Miss(n.) The act of missing; failure to hit, reach, find, obtain, etc.
Miss(n.) Loss; want; felt absence.
Miss(n.) Mistake; error; fault.
Miss(n.) Harm from mistake.
Miss(n.) A title of courtesy prefixed to the name of a girl or a woman who has not been married. See Mistress, 5.
Miss(n.) A young unmarried woman or a girl; as, she is a miss of sixteen.
Miss(n.) A kept mistress. See Mistress, 4.
Miss(n.) In the game of three-card loo, an extra hand, dealt on the table, which may be substituted for the hand dealt to a player.
Miss(v. i.) To fail to hit; to fly wide; to deviate from the true direction.
Miss(v. i.) To fail to obtain, learn, or find; -- with of.
Miss(v. i.) To go wrong; to err.
Miss(v. i.) To be absent, deficient, or wanting.

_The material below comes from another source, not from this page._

Genes (1490): A4GALT, AACS, AARSD1, ABCC1, ABCF2, ABHD1, ABHD2, ABI1, ABL2, ABR, ABRAXAS2, ABTB2, ACAN, ACAP2, ACBD3, ACOT7, ACTN4, ACTR2, ACTR3, ACVR1, ACVR1B, ADAMTSL4, ADGRA3, ADGRG2, ADPRS, ADRM1, ADSS2, AEBP2, AFAP1L2, AFF3, AFG2B, AFG3L2, AGFG1, AGGF1, AGPAT2, AGPAT4, AGPAT5, AGRN, AHCTF1, AIG1, AK3, AKAP10, AKAP13, AKNA, ALCAM, ALDH1L2, ALG9, ALOX12B, AMMECR1, AMMECR1L, AMOTL1, AMPD2, AMZ2, ANK1, ANKHD1, ANKRD13C, ANKRD28, ANKRD49, ANP32B, ANXA11, ANXA3, ANXA7, ANXA8, AOC2, AOC3, AP2S1, APAF1, APOBR, APRT, AQP9, AQR, ARF1, ARF5, ARF6, ARHGAP1, ARHGAP17, ARHGAP21, ARHGAP31, ARHGAP35, ARHGAP44, ARHGAP5, ARHGEF10L, ARHGEF17, ARHGEF2, ARHGEF40, ARHGEF5, ARHGEF7, ARID1A, ARL6IP5, ARL8A, ARMC1, ARMC5, ARPC1A, ARPC1B, ARPC2, ARSA, ARSB, ARSG, ARSJ, ASAH1, ASB6, ASNS, ASPNAT, ASTN2, ASXL1, ATAD3A, ATF2, ATF5, ATOSB, ATP10A, ATP11C, ATP13A3, ATP1B1, ATP1B2, ATP2B1, ATP6AP1, ATP9B, ATXN2L, B3GALNT1, B3GNT2, B3GNT9, B4GALT1, B4GAT1, BACE2, BAHCC1, BAIAP2L1, BAK1, BATF3, BAZ1A, BCAN, BCAT1, BCL10, BCL6, BCOR, BEAN1, BID, BLOC1S2, BLZF1, BMP6, BMPER, BOD1, BPIFC, BPNT2, BRD1, BRD4, BROX, BSN, BTD, BTG1, BZW1, C1GALT1, C3, C4B, CACNA1A, CACNA1D, CACNG4, CALM2, CAMK1D, CAMSAP1, CAP1, CAPN15, CAPN2, CARD19, CBLL1, CCAR2, CCDC186, CCL5, CCM2, CCN2, CCNE2, CCT3, CCT4, CCT5, CD14, CD164, CD24, CD47, CD82, CD83, CD9, CD99L2, CDC42BPB, CDC42SE1, CDC42SE2, CDK12, CDK16, CDK5R1, CDK6, CDKN1A, CDO1, CDR2, CDSN, CDV3, CEACAM1, CEBPZ, CEP76, CEP85, CEPT1, CFL2, CGNL1, CGREF1, CHADL, CHCHD2, CHCHD4, CHD5, CHD7, CHEK1, CHMP1B, CHMP4B, CHMP7, CHPF2, CHST11, CHST14, CHST2, CHST7, CIC, CISH, CKAP4, CLCF1, CLCN5, CLIC4, CLINT1, CLNS1A, CLTA, CLUH, CMIP, CMTM3, CMTM4, CNBP, CNEP1R1, CNNM2, CNOT12, CNOT6, CNOT6L, CNOT7, COA5, COBL, COL15A1, COL28A1, COL4A5, COL4A6, COL5A3, COL6A1, COL6A2, COL6A3, COMT, COPS8, COQ4, COX4I2, COX8A, CP, CPD, CPEB2, CPM, CPNE1, CPSF1, CPSF2, CPSF7, CPT2, CPXM2, CR2, CREB3, CRK, CRLF1, CRLS1, CRYAB, CRYBG1, CRYBG3, CSF1, CSF2, CSGALNACT1, CSNK1G3, CSNK2A2, CSPG4, CSTB, CSTF2T, CTBP1, CTIF, CTNNA1, CTSD, CTSL, CTTN, CUBN, CXCL1, CXCL14, CXCL16, CXCL2, CXCL3, CXCL5, CYB5R3, CYFIP1, CYFIP2, CYP26B1, CYP27B1, CYP7B1, CYRIA, DAAM1, DAGLA, DAPP1, DAZAP2, DBI, DCAF1, DCAF10, DCAF12, DCAF13, DCUN1D5, DDIT4L, DDN, DDOST, DDR2, DDX10, DDX21, DDX47, DDX6, DEGS1, DENR, DERL2, DHCR24, DHRS3, DHX15, DHX37, DHX40, DIO2, DIP2C, DKC1, DLC1, DLD, DLGAP4, DLL1, DLST, DNAH10, DNAJA2, DNAJA3, DNAJB9, DNAJC16, DNAJC5, DNM1L, DOK5, DPH7, DPY19L1, DPYSL3, DSG2, DST, DTWD1, DUS1L, DUSP10, DUSP22, DYNC1LI1, DYRK2, E2F3, E2F4, EDC4, EEA1, EEF1E1, EEIG2, EFNA1, EFNB1, EHD2, EHD3, EIF1AD, EIF2AK3, EIF2AK4, EIF2S1, EIF2S2, EIF3A, EIF3C, EIF3D, EIF3G, EIF4A1, EIF4E2, EIF4E3, EIF4EBP1, EIF4G1, EIF5A, EIF5B, EIF6, ELAVL1, ELF1, ELK3, ELL2, ELOVL1, ELOVL7, ELP5, EMB, EMC6, EMILIN1, EML1, EMP1, EMP2, EMP3, ENDOD1, ENPP4, ENTPD4, ENTREP2, EPB41L1, EPC2, EPN2, EPRS1, ERAP1, ERBIN, ERG, ERG28, ERGIC2, ERICH2, ERN1, ESF1, ETF1, ETS1, ETV3, ETV6, EXOC3L4, EXOSC1, EYA3, EZH1, FADS3, FAIM, FAM114A1, FAM120A, FAM133B, FAM180A, FAM20C, FAM219A, FAM222B, FAM91A1, FAS, FAT1, FAT4, FBRS, FBXL3, FBXO28, FBXO30, FBXO38, FBXO7, FBXW11, FDFT1, FGD5, FGF18, FGF2, FGF7, FGFR1, FGFR2, FIP1L1, FKTN, FLII, FLNB, FLYWCH1, FMN1, FMNL3, FMR1, FNDC3B, FOXK1, FOXK2, FOXO1, FOXP4, FOXS1, FRMD4A, FTCD, FTSJ3, FXYD3, FXYD5, FYN, FYTTD1, G0S2, G3BP1, GAB1, GABPB1, GALNT3, GALNT4, GAPVD1, GAR1, GARIN3, GBP6, GCH1, GCLM, GCNT1, GDNF, GEMIN5, GFPT2, GFRA1, GHITM, GJA1, GLCE, GLIS1, GLIS3, GNA13, GNA14, GNAI3, GNB4, GNG2, GNL3, GOLGB1, GOLPH3L, GOLT1B, GON4L, GORASP2, GOSR2, GP1BB, GPALPP1, GPC1, GPC3, GPHA2, GPN2, GPR27, GPR68, GPRC5B, GRAP, GRK2, GRPEL2, GRWD1, GSAP, GSDME, GSE1, GSPT1, GSR, GTF2F2, GTF3C4, GXYLT2, GYS1, HACD2, HAL, HAO1, HAPLN4, HARS1, HAS2, HAX1, HBP1, HEATR5A, HECTD1, HERPUD2, HFE, HGS, HIF1A, HIPK2, HIPK3, HIVEP1, HIVEP2, HIVEP3, HK1, HK2, HM13, HMGA2, HMGB1, HNRNPA0, HNRNPF, HNRNPUL2, HOMER2, HOMEZ, HPRT1, HR, HS3ST3B1, HSPA9, HSPBAP1, HYCC1, IBTK, ICAM1, ICOSLG, IDO2, IER3, IER3IP1, IFI35, IFITM3, IFNGR2, IGF2BP1, IGF2BP2, IGFBP2, IGSF9B, IKBKE, IL13RA1, IL15RA, IL1RAP, IL31RA, IL33R, IL36A, IL36R, IL4I1, IL4R, IL6ST, IMP4, INHBA, INO80, INO80D, INTS13, INTS5, IPO5, IRAK2, IRAK3, IREB2, IRF4, IRX5, ISG20L2, IST1, ITCH, ITGA2, ITGA5, ITGA6, ITGA9, ITGAV, ITGB3, ITM2A, ITPRIPL2, JADE2, JAGN1, JAK1, JAK2, JDP2, JTB, KALRN, KANK1, KANSL1, KANSL3, KCMF1, KCNK1, KCNK10, KCNK3, KCNK5, KCNQ4, KCTD10, KCTD21, KCTD4, KDELR1, KDELR2, KDM1B, KDM2A, KDM7A, KHK, KIF21A, KIF26B, KIF3B, KIF5B, KIFC3, KLF3, KLF5, KLHDC2, KLHDC3, KLHL24, KLK8, KMT2B, KPNA3, KPNB1, KRT13, KRT36, KTI12, LAMB2, LANCL2, LARGE1, LARP1, LARP1B, LARP4, LARP4B, LARS1, LAS1L, LATS1, LCAT, LCN2, LDHB, LDLRAD3, LEMD2, LEO1, LGALS3, LGALSL, LHFPL6, LIFR, LIMCH1, LIN7C, LITAF, LLPH, LMAN2, LMO4, LNX1, LONP1, LONRF1, LOX, LOXL4, LPAR1, LPCAT1, LPCAT3, LPGAT1, LPIN2, LPP, LRATD2, LRCH1, LRIG1, LRRC17, LRRC58, LRRC59, LRRC61, LRRC8B, LRRC8C, LRRC8D, LSAMP, LSM11, LTBP4, LUM, LURAP1L, LUZP2, LY75, M6PR, MAB21L3, MACROH2A1, MAML1, MAML2, MAMLD1, MAN2A1, MAN2B1, MAP2K3, MAP3K6, MAP7D2, MAPK1IP1L, MAPK6, MARK3, MARK4, MAST4, MATN4, MAX, MB21D2, MBD1, MBOAT1, MCAT, MCFD2, MCRS1, MDFIC, MDH2, ME1, MECP2, MED13L, MED19, MEDAG, MELTF, MESD, METAP1, METAP2, MFAP2, MFN1, MGAT2, MGAT4B, MGAT5, MGLL, MICALL1, MICU1, MID1IP1, MIER2, MIF4GD, MINDY1, MINK1, MIOS, MKRN1, MLLT6, MMP10, MMP12, MMP13, MMP2, MMP28, MMP3, MOB1A, MOB3B, MOGS, MR1, MRAS, MRPL12, MRPL45, MRPS2, MRPS27, MSL2, MSN, MT-ATP8, MT-CO1, MT-CO2, MT-CO3, MT-ND1, MT-ND2, MT-ND4, MT-ND4L, MT-ND5, MT-ND6, MTAP, MTCL2, MTMR6, MTPAP, MTPN, MTSS2, MTX2, MUSK, MUSTN1, MVD, MYADM, MYBBP1A, MYBPH, MYDGF, MYLK2, MYO19, MYO1E, MYO1G, MYO9A, N4BP1, NACC1, NADK, NARS1, NAV1, NBAS, NBL1, NCKAP1L, NCLN, NCOA6, NCOR2, NDFIP2, NDST2, NECTIN3, NEDD4L, NEK1, NEK6, NEURL3, NFATC1, NFE2L1, NFKB1, NFKBIL1, NFXL1, NGEF, NGF, NHLRC2, NHP2, NIBAN1, NIFK, NIP7, NLRP3, NMNAT2, NMT1, NOC2L, NOC3L, NOCT, NOD1, NOD2, NOL9, NOP14, NOP16, NOP2, NOP58, NOP9, NOS1, NOS2, NOTCH2, NOTUM, NPLOC4, NPTN, NRF1, NRG2, NRP2, NRXN2, NSD2, NSFL1C, NSG1, NSUN2, NUCLEOLIN, NUMB, NUP153, NUP160, NUP54, NUP62, NUP88, NUP93, OAF, OGA, OGN, ORAI2, OSBPL11, OSMR, OTOR, PABPC4, PACSIN2, PAK2, PAMR1, PAPPA, PARP12, PATL1, PCBP1, PCDH1, PCDH10, PCDHGC4, PCF11, PCK2, PCNX1, PCOLCE2, PCSK6, PDCD6IP, PDE1A, PDE1B, PDE4B, PDE8A, PDGFA, PDGFB, PDIA5, PDLIM4, PDPN, PEAK1, PENK, PERM1, PES1, PEX5, PGS1, PHC2, PHF10, PHF13, PHGDH, PHLDB1, PHRF1, PHTF1, PIAS2, PIEZO1, PIGM, PIGQ, PIK3CB, PIK3CD, PIK3R5, PIM2, PIP4K2A, PIP4P2, PITPNB, PITPNC1, PITPNM1, PITRM1, PKN3, PKP4, PLA2G4A, PLA2G4E, PLAA, PLAGL2, PLAUR, PLCD1, PLEC, PLEKHA1, PLEKHA5, PLEKHA6, PLEKHB2, PLEKHN1, PLET1, PLIN3, PLOD3, PLPBP, PLPP1, PLPP3, PLSCR1, PLXNA1, PLXND1, PMP22, PODXL2, POLH, POLR1B, POM121, POR, POU2AF3, PPAN, PPARD, PPARG, PPFIBP1, PPM1H, PPM1L, PPP1R10, PPP1R11, PPP1R18, PPP2R5A, PPP3CB, PPP4R2, PPP4R3A, PPRC1, PRDM4, PRDM6, PREB, PREP, PRKAR1B, PRKCA, PRKCE, PRMT2, PRMT5, PRR13, PRSS56, PRXL2B, PSAT1, PSEN1, PSMA4, PSMC2, PSMD1, PSMD2, PSMD4, PSMD7, PSME3, PTBP1, PTGES, PTGES3, PTGFRN, PTGR3, PTGS2, PTPMT1, PTPN12, PTPN14, PTPN2, PTPN23, PTPRE, PTPRJ, PTTG1IP, PTX3, PUM1, PUM2, PUM3, PVR, PWP1, PWP2, PXDC1, PXN, PYGB, QKI, QRICH1, QSOX2, QTRT2, RAB11FIP4, RAB11FIP5, RAB12, RAB18, RAB20, RAB22A, RAB2A, RAB35, RAB3GAP2, RAB5A, RAB5B, RAB8A, RAB8B, RABGEF1, RAC1, RAD21, RAD23B, RADIL, RALB, RAMP2, RANBP1, RANBP2, RANGAP1, RAP1GAP2, RAP2C, RAPGEF5, RAPH1, RARS1, RARS2, RASA1, RASAL2, RASSF8, RBBP5, RBBP6, RBBP8, RBFOX1, RBM19, RBM34, RBM8A, RBMS1, RBPMS, RBX1, RCC1, RDH11, RDH13, RDH14, RDX, RERE, RETREG2, RETREG3, RFX5, RGMA, RGS16, RHBDD1, RHNO1, RHO, RHOC, RHOF, RHOG, RHOJ, RHOU, RIBC1, RIC8A, RIN2, RIPK2, RIPOR1, RMND5A, RNASE4, RND1, RNF103, RNF111, RNF144B, RNF182, RNF19B, RNF213, RNF24, RNF4, RNF7, RNPEPL1, ROBO1, ROCK1, ROCK2, RPL10, RPL36AL, RPN1, RRAS, RREB1, RRN3, RRP36, RRP7A, RSL1D1, RSPRY1, RTN3, RTN4, RXRB, S100A10, S100A11, S100A13, S100A6, S1PR2, SAMD11, SAMD4B, SAMD5, SAMHD1, SAP30BP, SASH1, SAV1, SBDS, SCAF8, SCARA5, SCFD2, SCHIP1, SCIN, SCN1B, SCO2, SCUBE3, SDC3, SEC11C, SEC14L1, SEC16A, SEC24D, SEC61A1, SELENOI, SEMA3E, SEMA4A, SEMA7A, SENP6, SERP1, SERPINF1, SERPING1, SERTAD2, SESN2, SETD5, SF3A2, SF3B3, SF3B4, SF3B5, SFR1, SFSWAP, SFT2D1, SFT2D2, SH2B3, SH3KBP1, SH3PXD2A, SH3PXD2B, SH3TC2, SHB, SHISA6, SHMT2, SHOC2, SHQ1, SHROOM4, SIAH1, SIPA1L1, SIPA1L2, SLC11A2, SLC16A1, SLC1A1, SLC1A4, SLC1A5, SLC1A7, SLC20A1, SLC20A2, SLC22A4, SLC25A45, SLC25A46, SLC26A7, SLC28A3, SLC2A10, SLC30A4, SLC30A6, SLC35F1, SLC35F5, SLC35F6, SLC38A7, SLC39A13, SLC39A2, SLC43A3, SLC49A4, SLC4A8, SLC61A1, SLC66A2, SLC71A1, SLC7A1, SLC7A11, SLC7A2, SLC7A6, SLC7A7, SLC7A8, SLC9A1, SLCO2A1, SLCO5A1, SLK, SLPI, SLU7, SLURP1, SMAD1, SMAD3, SMAD4, SMAD5, SMAP2, SMG1, SMG8, SMIM3, SMNDC1, SMOC1, SMOX, SMYD5, SNCG, SNRPA1, SNX9, SOAT1, SOAT2, SOD2, SOD3, SON, SORBS3, SOS2, SPATA2, SPCS2, SPCS3, SPIRE1, SPRED2, SPRYD3, SPRYD4, SPTLC2, SQLE, SRC, SREBF2, SRGAP1, SRGAP3, SRP54, SRPRA, SSR3, ST3GAL1, ST6GAL1, STARD4, STAT5A, STAT5B, STAT6, STAU1, STBD1, STK10, STN1, STRAP, STX11, STX6, SUCO, SUMO1, SUN2, SV2C, SYDE1, SYK, SYN1, SYNCRIP, SYNE2, SYNGR2, SYNPO2, SYT7, TAB2, TACC2, TADA3, TAF4B, TAFA5, TAOK1, TAOK3, TAP2, TAPBP, TASOR2, TATDN2, TBC1D10A, TBC1D15, TBL3, TBX15, TBX3, TBX6, TCERG1, TCN2, TCP1, TCP11L2, TEAD4, TEX10, TEX2, TEX26, TEX264, TFB2M, TFG, TGFA, TGFB2, TGFBI, TGFBR2, TGIF1, TGM1, THOC6, TIAM1, TIAM2, TIMM10, TIMP1, TJP2, TLCD3A, TLE3, TLE4, TLK1, TLL1, TLN1, TLNRD1, TLR2, TM9SF3, TM9SF4, TMA16, TMBIM1, TMC8, TMED5, TMEFF1, TMEM100, TMEM106C, TMEM11, TMEM131L, TMEM154, TMEM184B, TMEM214, TMEM43, TMEM47, TMEM51, TMEM63B, TMEM65, TMF1, TMOD3, TMSB10, TNFAIP1, TNFAIP2, TNFRSF11B, TNFRSF1B, TNFRSF21, TNIP1, TNK2, TNPO3, TNS3, TOLLIP, TOMM40, TOMM5, TOMM70, TOR1B, TPBG, TPCN2, TPD52L2, TPM3, TRAF1, TRAF2, TRAF6, TRAPPC4, TRAPPC6B, TRIM27, TRIM35, TRIM47, TRIM56, TRMT44, TRPM6, TRPV4, TSPAN3, TSPAN5, TSPAN8, TSPO, TSR1, TTC39C, TTC9, TTI2, TWNK, TXN, TXNDC9, TXNL1, TXNRD3, UBAP2L, UBE2D3, UBE2F, UBE2G2, UBE2J2, UBE2L3, UBE2N, UBE2Z, UBE4B, UBIAD1, UBOX5, UBQLN1, UBTF, UCK2, UCMA, UGDH, UGT1A10, UGT1A9, UHRF2, UNC80, UPP1, UQCRC1, UQCRFS1, URB1, USO1, USP10, USP31, USP4, USP7, USP8, USPL1, UTP23, UTP4, UTP6, VCP, VDAC3, VIPR1, VLDLR, VPS13D, VPS25, VPS35, VPS36, VPS37A, VPS4B, VPS54, VSIR, WAC, WAPL, WASHC4, WDR1, WDR12, WDR25, WDR3, WDR36, WDR43, WDR5, WDR55, WDR75, WDR77, WDR83OS, WFIKKN2, WIF1, WIPI2, WNT10B, WNT11, WWTR1, XBP1, XPO4, XPO5, XPOT, XYLT1, YAE1, YARS2, YBX3, YPEL2, YTHDC1, YTHDF1, YTHDF2, ZBTB39, ZBTB46, ZBTB7C, ZC3H12A, ZC3H12C, ZC3H15, ZC3H18, ZC3H3, ZC3H4, ZCCHC12, ZCCHC24, ZDHHC18, ZDHHC3, ZDHHC5, ZDHHC9, ZEB1, ZFAND3, ZFYVE1, ZHX2, ZKSCAN3, ZNFX1, ZNRF1, ZPR1, ZRSR2, ZSWIM6, ZSWIM8, ZYG11B, ZZZ3
Column: supp_075176.120_Supplemental_Tables.xlsx-Supplemental_Table_S9-Up_in_KO_mice
Caption: Supplemental Material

Miss(v. t.) To fail of hitting, reaching, getting, finding, seeing, hearing, etc.; as, to miss the mark one shoots at; to miss the train by being late; to miss opportunites of getting knowledge; to miss the point or meaning of something said.
Miss(v. t.) To omit; to fail to have or to do; to get without; to dispense with; -- now seldom applied to persons.
Miss(v. t.) To discover the absence or omission of; to feel the want of; to mourn the loss of; to want.
Missed(imp. & p. p.) of Miss
Misses(pl. ) of Miss
Missing(p. pr. & vb. n.) of Miss
Missing(v. i.) Absent from the place where it was expected to be found; lost; wanting; not present when called or looked for.
Missingly(adv.) With a sense of loss.